[[ RECORDS FOR THE EXERCISE open ]]

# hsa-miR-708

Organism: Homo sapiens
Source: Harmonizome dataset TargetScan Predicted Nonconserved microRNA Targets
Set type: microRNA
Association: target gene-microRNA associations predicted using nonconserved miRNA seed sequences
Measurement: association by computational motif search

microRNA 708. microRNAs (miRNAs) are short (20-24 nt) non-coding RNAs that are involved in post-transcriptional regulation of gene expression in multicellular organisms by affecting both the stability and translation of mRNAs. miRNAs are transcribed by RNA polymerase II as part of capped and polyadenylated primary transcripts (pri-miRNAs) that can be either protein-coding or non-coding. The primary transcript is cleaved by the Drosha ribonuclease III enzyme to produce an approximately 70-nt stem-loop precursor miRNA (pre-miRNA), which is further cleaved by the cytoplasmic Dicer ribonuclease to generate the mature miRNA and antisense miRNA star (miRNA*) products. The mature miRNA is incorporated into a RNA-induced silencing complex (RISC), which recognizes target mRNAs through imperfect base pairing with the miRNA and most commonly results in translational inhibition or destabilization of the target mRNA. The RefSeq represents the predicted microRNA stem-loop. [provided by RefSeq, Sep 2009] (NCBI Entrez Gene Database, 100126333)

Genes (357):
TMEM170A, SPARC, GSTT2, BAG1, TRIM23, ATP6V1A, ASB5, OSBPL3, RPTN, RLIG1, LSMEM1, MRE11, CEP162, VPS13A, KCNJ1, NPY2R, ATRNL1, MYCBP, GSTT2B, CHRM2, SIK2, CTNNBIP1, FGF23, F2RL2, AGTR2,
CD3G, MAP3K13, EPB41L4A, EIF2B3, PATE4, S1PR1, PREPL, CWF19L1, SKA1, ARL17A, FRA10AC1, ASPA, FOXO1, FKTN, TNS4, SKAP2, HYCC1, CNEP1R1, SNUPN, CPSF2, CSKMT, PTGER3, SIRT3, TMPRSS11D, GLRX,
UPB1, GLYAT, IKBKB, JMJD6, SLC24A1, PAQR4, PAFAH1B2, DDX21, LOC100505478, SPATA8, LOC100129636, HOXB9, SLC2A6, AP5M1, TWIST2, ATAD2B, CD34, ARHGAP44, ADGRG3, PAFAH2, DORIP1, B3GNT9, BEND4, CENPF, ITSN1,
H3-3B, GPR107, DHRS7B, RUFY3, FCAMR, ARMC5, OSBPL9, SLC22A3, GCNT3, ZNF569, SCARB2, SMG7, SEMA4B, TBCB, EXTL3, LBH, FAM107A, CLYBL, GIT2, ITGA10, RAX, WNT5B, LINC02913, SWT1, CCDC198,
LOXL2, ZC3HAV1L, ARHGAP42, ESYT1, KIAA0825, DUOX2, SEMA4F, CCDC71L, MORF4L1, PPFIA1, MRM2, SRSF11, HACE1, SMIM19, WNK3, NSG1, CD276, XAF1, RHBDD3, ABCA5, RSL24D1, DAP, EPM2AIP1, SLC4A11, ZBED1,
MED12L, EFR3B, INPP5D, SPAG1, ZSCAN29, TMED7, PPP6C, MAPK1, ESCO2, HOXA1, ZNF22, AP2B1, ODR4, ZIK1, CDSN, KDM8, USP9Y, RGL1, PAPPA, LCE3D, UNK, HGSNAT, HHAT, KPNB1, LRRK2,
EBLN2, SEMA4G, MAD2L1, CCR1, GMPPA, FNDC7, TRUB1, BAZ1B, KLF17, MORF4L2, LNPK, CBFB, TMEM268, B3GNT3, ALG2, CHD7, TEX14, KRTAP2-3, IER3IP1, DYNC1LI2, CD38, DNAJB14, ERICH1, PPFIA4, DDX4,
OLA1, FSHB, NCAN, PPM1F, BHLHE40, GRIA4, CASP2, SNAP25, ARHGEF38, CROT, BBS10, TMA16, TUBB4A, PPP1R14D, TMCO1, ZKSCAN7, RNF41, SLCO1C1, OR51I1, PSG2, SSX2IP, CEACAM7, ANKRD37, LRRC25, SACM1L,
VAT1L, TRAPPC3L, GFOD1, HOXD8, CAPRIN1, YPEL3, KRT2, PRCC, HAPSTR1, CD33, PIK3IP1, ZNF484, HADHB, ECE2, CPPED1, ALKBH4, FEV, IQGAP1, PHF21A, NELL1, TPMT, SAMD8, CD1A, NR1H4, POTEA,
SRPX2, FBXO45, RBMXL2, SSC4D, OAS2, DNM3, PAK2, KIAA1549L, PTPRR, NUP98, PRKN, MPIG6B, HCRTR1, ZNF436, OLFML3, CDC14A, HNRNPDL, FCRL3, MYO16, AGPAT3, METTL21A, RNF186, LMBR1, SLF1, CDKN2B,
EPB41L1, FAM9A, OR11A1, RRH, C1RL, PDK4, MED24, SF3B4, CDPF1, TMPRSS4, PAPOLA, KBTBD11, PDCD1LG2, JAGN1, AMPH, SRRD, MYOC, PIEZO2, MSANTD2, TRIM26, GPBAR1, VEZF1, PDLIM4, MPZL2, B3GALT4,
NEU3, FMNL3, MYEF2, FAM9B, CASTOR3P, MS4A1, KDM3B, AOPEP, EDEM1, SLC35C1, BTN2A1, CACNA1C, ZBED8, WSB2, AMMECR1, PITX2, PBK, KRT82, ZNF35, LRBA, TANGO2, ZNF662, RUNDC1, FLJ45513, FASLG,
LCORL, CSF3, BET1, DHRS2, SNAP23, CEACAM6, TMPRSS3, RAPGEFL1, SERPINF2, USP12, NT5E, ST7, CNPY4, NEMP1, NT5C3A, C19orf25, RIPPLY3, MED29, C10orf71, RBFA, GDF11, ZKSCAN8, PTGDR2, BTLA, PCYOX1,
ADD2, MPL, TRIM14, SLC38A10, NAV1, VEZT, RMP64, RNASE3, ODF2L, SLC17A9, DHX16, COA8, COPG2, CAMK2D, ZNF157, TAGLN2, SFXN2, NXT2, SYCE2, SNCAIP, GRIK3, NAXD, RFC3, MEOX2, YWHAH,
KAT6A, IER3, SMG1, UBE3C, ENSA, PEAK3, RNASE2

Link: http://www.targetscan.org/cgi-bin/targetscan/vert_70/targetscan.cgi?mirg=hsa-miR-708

[[ RECORDS FOR THE EXERCISE closed ]]

* [DESCRIPTION OF THE TASK] Every line above has to be restated word for word.

* [ANSWER TO THIS PROBLEM]
# hsa-miR-708

Organism: Homo sapiens
Source: Harmonizome dataset TargetScan Predicted Nonconserved microRNA Targets
Set type: microRNA
Association: target gene-microRNA associations predicted using nonconserved miRNA seed sequences
Measurement: association by computational motif search

microRNA 708. microRNAs (miRNAs) are short (20-24 nt) non-coding RNAs that are involved in post-transcriptional regulation of gene expression in multicellular organisms by affecting both the stability and translation of mRNAs. miRNAs are transcribed by RNA polymerase II as part of capped and polyadenylated primary transcripts (pri-miRNAs) that can be either protein-coding or non-coding. The primary transcript is cleaved by the Drosha ribonuclease III enzyme to produce an approximately 70-nt stem-loop precursor miRNA (pre-miRNA), which is further cleaved by the cytoplasmic Dicer ribonuclease to generate the mature miRNA and antisense miRNA star (miRNA*) products. The mature miRNA is incorporated into a RNA-induced silencing complex (RISC), which recognizes target mRNAs through imperfect base pairing with the miRNA and most commonly results in translational inhibition or destabilization of the target mRNA. The RefSeq represents the predicted microRNA stem-loop. [provided by RefSeq, Sep 2009] (NCBI Entrez Gene Database, 100126333)

Genes (357):
TMEM170A, SPARC, GSTT2, BAG1, TRIM23, ATP6V1A, ASB5, OSBPL3, RPTN, RLIG1, LSMEM1, MRE11, CEP162, VPS13A, KCNJ1, NPY2R, ATRNL1, MYCBP, GSTT2B, CHRM2, SIK2, CTNNBIP1, FGF23, F2RL2, AGTR2,
CD3G, MAP3K13, EPB41L4A, EIF2B3, PATE4, S1PR1, PREPL, CWF19L1, SKA1, ARL17A, FRA10AC1, ASPA, FOXO1, FKTN, TNS4, SKAP2, HYCC1, CNEP1R1, SNUPN, CPSF2, CSKMT, PTGER3, SIRT3, TMPRSS11D, GLRX,
UPB1, GLYAT, IKBKB, JMJD6, SLC24A1, PAQR4, PAFAH1B2, DDX21, LOC100505478, SPATA8, LOC100129636, HOXB9, SLC2A6, AP5M1, TWIST2, ATAD2B, CD34, ARHGAP44, ADGRG3, PAFAH2, DORIP1, B3GNT9, BEND4, CENPF, ITSN1,
H3-3B, GPR107, DHRS7B, RUFY3, FCAMR, ARMC5, OSBPL9, SLC22A3, GCNT3, ZNF569, SCARB2, SMG7, SEMA4B, TBCB, EXTL3, LBH, FAM107A, CLYBL, GIT2, ITGA10, RAX, WNT5B, LINC02913, SWT1, CCDC198,
LOXL2, ZC3HAV1L, ARHGAP42, ESYT1, KIAA0825, DUOX2, SEMA4F, CCDC71L, MORF4L1, PPFIA1, MRM2, SRSF11, HACE1, SMIM19, WNK3, NSG1, CD276, XAF1, RHBDD3, ABCA5, RSL24D1, DAP, EPM2AIP1, SLC4A11, ZBED1,
MED12L, EFR3B, INPP5D, SPAG1, ZSCAN29, TMED7, PPP6C, MAPK1, ESCO2, HOXA1, ZNF22, AP2B1, ODR4, ZIK1, CDSN, KDM8, USP9Y, RGL1, PAPPA, LCE3D, UNK, HGSNAT, HHAT, KPNB1, LRRK2,
EBLN2, SEMA4G, MAD2L1, CCR1, GMPPA, FNDC7, TRUB1, BAZ1B, KLF17, MORF4L2, LNPK, CBFB, TMEM268, B3GNT3, ALG2, CHD7, TEX14, KRTAP2-3, IER3IP1, DYNC1LI2, CD38, DNAJB14, ERICH1, PPFIA4, DDX4,
OLA1, FSHB, NCAN, PPM1F, BHLHE40, GRIA4, CASP2, SNAP25, ARHGEF38, CROT, BBS10, TMA16, TUBB4A, PPP1R14D, TMCO1, ZKSCAN7, RNF41, SLCO1C1, OR51I1, PSG2, SSX2IP, CEACAM7, ANKRD37, LRRC25, SACM1L,
VAT1L, TRAPPC3L, GFOD1, HOXD8, CAPRIN1, YPEL3, KRT2, PRCC, HAPSTR1, CD33, PIK3IP1, ZNF484, HADHB, ECE2, CPPED1, ALKBH4, FEV, IQGAP1, PHF21A, NELL1, TPMT, SAMD8, CD1A, NR1H4, POTEA,
SRPX2, FBXO45, RBMXL2, SSC4D, OAS2, DNM3, PAK2, KIAA1549L, PTPRR, NUP98, PRKN, MPIG6B, HCRTR1, ZNF436, OLFML3, CDC14A, HNRNPDL, FCRL3, MYO16, AGPAT3, METTL21A, RNF186, LMBR1, SLF1, CDKN2B,
EPB41L1, FAM9A, OR11A1, RRH, C1RL, PDK4, MED24, SF3B4, CDPF1, TMPRSS4, PAPOLA, KBTBD11, PDCD1LG2, JAGN1, AMPH, SRRD, MYOC, PIEZO2, MSANTD2, TRIM26, GPBAR1, VEZF1, PDLIM4, MPZL2, B3GALT4,
NEU3, FMNL3, MYEF2, FAM9B, CASTOR3P, MS4A1, KDM3B, AOPEP, EDEM1, SLC35C1, BTN2A1, CACNA1C, ZBED8, WSB2, AMMECR1, PITX2, PBK, KRT82, ZNF35, LRBA, TANGO2, ZNF662, RUNDC1, FLJ45513, FASLG,
LCORL, CSF3, BET1, DHRS2, SNAP23, CEACAM6, TMPRSS3, RAPGEFL1, SERPINF2, USP12, NT5E, ST7, CNPY4, NEMP1, NT5C3A, C19orf25, RIPPLY3, MED29, C10orf71, RBFA, GDF11, ZKSCAN8, PTGDR2, BTLA, PCYOX1,
ADD2, MPL, TRIM14, SLC38A10, NAV1, VEZT, RMP64, RNASE3, ODF2L, SLC17A9, DHX16, COA8, COPG2, CAMK2D, ZNF157, TAGLN2, SFXN2, NXT2, SYCE2, SNCAIP, GRIK3, NAXD, RFC3, MEOX2, YWHAH,
KAT6A, IER3, SMG1, UBE3C, ENSA, PEAK3, RNASE2

Link: http://www.targetscan.org/cgi-bin/targetscan/vert_70/targetscan.cgi?mirg=hsa-miR-708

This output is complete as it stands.